Roger Jean-Claude Mbédé, mort d’avoir été homosexuel et pauvre

—Par Quentin Girard —

r-j-c-_mbedeCe Camerounais avait été emprisonné pour ses orientations sexuelles. Libéré, il a été rejeté par son entourage.

Une vidéo, postée sur Youtube, un peu floue. «Je ne sais pas pourquoi ils veulent me prendre pour une cible», se demande Roger Jean-Claude Mbédé. «Je sais que je dois me battre pour m’en sortir. Je sais que je n’ai rien fait», continue-t-il. En février 2013, au moment de la diffusion de ces images, le jeune homme venait de sortir de prison, après un an de détention. Il avait été condamné par la justice de Yaoundé à 36 mois d’enfermement pour avoir envoyé un SMS à un autre garçon. Un simple «Je suis très amoureux de toi». Au Cameroun, les relations homosexuelles sont interdites, passibles de prison, comme dans de nombreux pays africains. Un petit message, cela suffit. Grâce à la mobilisation de ses avocats et de plusieurs organisations internationales, Roger Mbédé avait pu sortir de prison. Il était désormais en liberté provisoire.

Le 10 janvier 2014, Roger Mbédé est mort. Il avait 34 ans. «S’il n’avait pas été en prison, cela ne se serait pas terminé comme ça», estime Guillaume Bonnet, porte-parole France de All-Out, un mouvement LGBT qui a lancé sur Internet une «veillée funèbre» pour lui rendre hommage.

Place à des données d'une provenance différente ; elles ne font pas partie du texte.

Pathway: Carbon fixation in photosynthetic organisms - Desulfuromonas soudanensis
KEGG pathway des00710
Organism: Desulfuromonas soudanensis (Prokaryotes > Bacteria > Thermodesulfobacteriota > Desulfuromonas)
Class: Metabolism > Energy metabolism

## CAM (Crassulacean acid metabolism), dark (module M00168, complete in this genome)
(1) Phosphoenolpyruvate + CO2 => Oxaloacetate. Orthophosphate + Oxaloacetate <=> H2O + Phosphoenolpyruvate + CO2 (R00345, EC 4.1.1.31). Catalysed by phosphoenolpyruvate carboxylase: DSOUD_3509.
(2) Oxaloacetate => (S)-Malate. (S)-Malate + NAD+ <=> Oxaloacetate + NADH + H+ (R00342, EC 1.1.1.37). Catalysed by malate dehydrogenase: mdh (DSOUD_1472).

## CAM (Crassulacean acid metabolism), light (module M00169, complete in this genome)
(1) (S)-Malate <=> Pyruvate + CO2. (S)-Malate + NADP+ <=> Pyruvate + CO2 + NADPH + H+ (R00216, EC 1.1.1.40). Catalysed by malate dehydrogenase (oxaloacetate-decarboxylating)(NADP+): maeB (DSOUD_2061).
(2) Pyruvate => Phosphoenolpyruvate. ATP + Pyruvate + Orthophosphate <=> AMP + Phosphoenolpyruvate + Diphosphate (R00206, EC 2.7.9.1). Catalysed by pyruvate, orthophosphate dikinase: ppdK (DSOUD_3011).

## Reductive pentose phosphate cycle (Calvin cycle) (module M00165, partly present)
(1) CO2 + D-Ribulose 1,5-bisphosphate => 3-Phospho-D-glycerate. Reaction R00024. No gene of this genome is placed on this step.
(2) 3-Phospho-D-glycerate => 3-Phospho-D-glyceroyl phosphate. ATP + 3-Phospho-D-glycerate <=> ADP + 3-Phospho-D-glyceroyl phosphate (R01512, EC 2.7.2.3). Catalysed by phosphoglycerate kinase: pgk (DSOUD_1776).
(3) 3-Phospho-D-glyceroyl phosphate => D-Glyceraldehyde 3-phosphate. D-Glyceraldehyde 3-phosphate + Orthophosphate + NAD+ <=> 3-Phospho-D-glyceroyl phosphate + NADH + H+ (R01061, EC 1.2.1.12). Catalysed by glyceraldehyde 3-phosphate dehydrogenase (phosphorylating): gapA (DSOUD_1777), DSOUD_2977.
(4) D-Glyceraldehyde 3-phosphate <=> Glycerone phosphate (R01015, EC 5.3.1.1). Catalysed by triosephosphate isomerase (TIM): tpi (DSOUD_1775).
(5) D-Glyceraldehyde 3-phosphate + Glycerone phosphate => D-Fructose 1,6-bisphosphate. D-Fructose 1,6-bisphosphate <=> Glycerone phosphate + D-Glyceraldehyde 3-phosphate (R01068, EC 4.1.2.13). Catalysed by fructose-bisphosphate aldolase, class II: DSOUD_2976.
(6) D-Fructose 1,6-bisphosphate => D-Fructose 6-phosphate. D-Fructose 1,6-bisphosphate + H2O <=> D-Fructose 6-phosphate + Orthophosphate (R00762, EC 3.1.3.11). Catalysed by fructose-1,6-bisphosphatase I: fbp (DSOUD_1467).
(7) D-Fructose 6-phosphate + D-Glyceraldehyde 3-phosphate <=> D-Erythrose 4-phosphate + D-Xylulose 5-phosphate (R01067, EC 2.2.1.1). Catalysed by transketolase: tkt (DSOUD_0343), tklA (DSOUD_0656), tklB (DSOUD_0657).
(8) D-Erythrose 4-phosphate + Glycerone phosphate => Sedoheptulose 1,7-bisphosphate. Sedoheptulose 1,7-bisphosphate <=> Glycerone phosphate + D-Erythrose 4-phosphate (R01829, EC 4.1.2.13). Catalysed by fructose-bisphosphate aldolase, class II: DSOUD_2976.
(9) From the product of step 7: D-Erythrose 4-phosphate + D-Fructose 6-phosphate => Sedoheptulose 7-phosphate + D-Glyceraldehyde 3-phosphate. Sedoheptulose 7-phosphate + D-Glyceraldehyde 3-phosphate <=> D-Erythrose 4-phosphate + D-Fructose 6-phosphate (R08575, EC 2.2.1.2). Catalysed by transaldolase: DSOUD_3448.
(10) From the product of step 8: Sedoheptulose 1,7-bisphosphate => Sedoheptulose 7-phosphate. Reaction R01845. No gene of this genome is placed on this step.
(11) Sedoheptulose 7-phosphate + D-Glyceraldehyde 3-phosphate <=> D-Ribose 5-phosphate + D-Xylulose 5-phosphate (R01641, EC 2.2.1.1). Catalysed by transketolase: tkt, tklA, tklB.
(12) D-Ribose 5-phosphate <=> D-Ribulose 5-phosphate (R01056, EC 5.3.1.6). Catalysed by ribose 5-phosphate isomerase B: rpiB (DSOUD_2029).
(13) From the product of step 11: D-Xylulose 5-phosphate => D-Ribulose 5-phosphate. D-Ribulose 5-phosphate <=> D-Xylulose 5-phosphate (R01529, EC 5.1.3.1). Catalysed by ribulose-phosphate 3-epimerase: rpe (DSOUD_3434).
(14) D-Ribulose 5-phosphate => D-Ribulose 1,5-bisphosphate. Reaction R01523. No gene of this genome is placed on this step.

## Further reactions
  Oxaloacetate => Phosphoenolpyruvate. ATP + Oxaloacetate <=> ADP + Phosphoenolpyruvate + CO2 (R00341, EC 4.1.1.49). Catalysed by phosphoenolpyruvate carboxykinase (ATP): DSOUD_0091, DSOUD_1371.

## Modules complete in this genome
  CAM (Crassulacean acid metabolism), dark (M00168)
  CAM (Crassulacean acid metabolism), light (M00169)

En prison, il avait été battu et était tombé malade, sans recevoir évidemment les soins nécessaires. A Human Right Watch, il avait raconté les persécutions : «Celui qui m’interrogeait […] a appelé son collègue pour me passer à tabac. Il m’a donné un premier coup dans la bouche. Puis un autre, et encore un autre, et il a déchiré ma chemise. Ils ont jeté mes chaussures. Lorsque j’ai été emmené [au bureau du procureur], j’étais pieds nus, comme un bandit.»

Les circonstances du décès de Roger Mbédé ne sont pas très claires. Après sa libération, il termine un master de philosophie théologique à l’université catholique d’Afrique centrale, à Yaoundé. Mais cela ne se passe pas bien. Avec cette affaire d’homosexualité, ses envies de devenir prêtre ne sont plus réalisables. «Il était partout rejeté, nous explique au téléphone Michel Togué, l’un de ses avocats. Il avait été victime une ou deux fois d’agressions de personnes qui l’avaient reconnu.» Même pour ses proches, cela devient dangereux. A l’université, alors que le jeune homme est parti chez des amis, dans le centre-ville, son voisin de chambre, pris pour lui, est sévèrement bastonné. Pendant trois mois, il séjourne chez un assistant de Michel Togué, Marc Lambert. «C’était quelqu’un de très posé, mais la prison l’avait beaucoup marqué psychologiquement», décrit ce dernier.

«Comme il se sentait persécuté à Yaoundé, il décide alors de partir se reposer chez sa famille», détaille-t-il. A Ngoumou, petite ville à une trentaine de kilomètres de la capitale. «Mais cela ne se passe pas très bien non plus. Sa sœur, dont il était proche, l’insulte, il n’y a que son petit frère Noël et sa mère qui le soutiennent un peu», regrette Marc Lambert. Roger Mbédé disparaît un peu de la circulation, les contacts deviennent sporadiques. Lors d’une visite de François Hollande, Paul Biya a affirmé fin janvier 2013 que sur ce sujet, «les gens discutent». Pour le président camerounais, «les esprits peuvent évoluer dans un sens ou dans un autre». La loi ne change pas, mais pour ne pas déplaire à l’Occident, la pression policière est un peu moins forte.

Roger, très malade

«Au mois de décembre, je reçois la visite d’un reporter de France 24 qui voulait le contacter, se souvient Michel Togué. J’essaye de le joindre : sans succès.» Ses soutiens s’inquiètent. Marc Lambert arrive à l’avoir au téléphone. «Il était hospitalisé, raconte-t-il. Il m’a appelé plusieurs fois car il devait 27 000 francs CFA aux services hospitaliers. Puis, c’était 40 000 francs.» Le 6 janvier, l’assistant se rend à Ngoumou, à sa recherche. On lui dit que le père, un paysan, vient de mourir, que la famille porte le deuil, mais que Roger est parti s’installer en Belgique, que tout va bien. Il n’y croit pas vraiment, insiste. La famille s’énerve. «Une quarantaine de personnes viennent me parler et m’entourent, ils ameutent les vieux du village, se souvient-il. Toute l’après-midi, ils me retiennent, me menacent, certains ont des haches et des fourches. Je n’ai pas compris, il n’y avait jamais eu de problèmes avant.»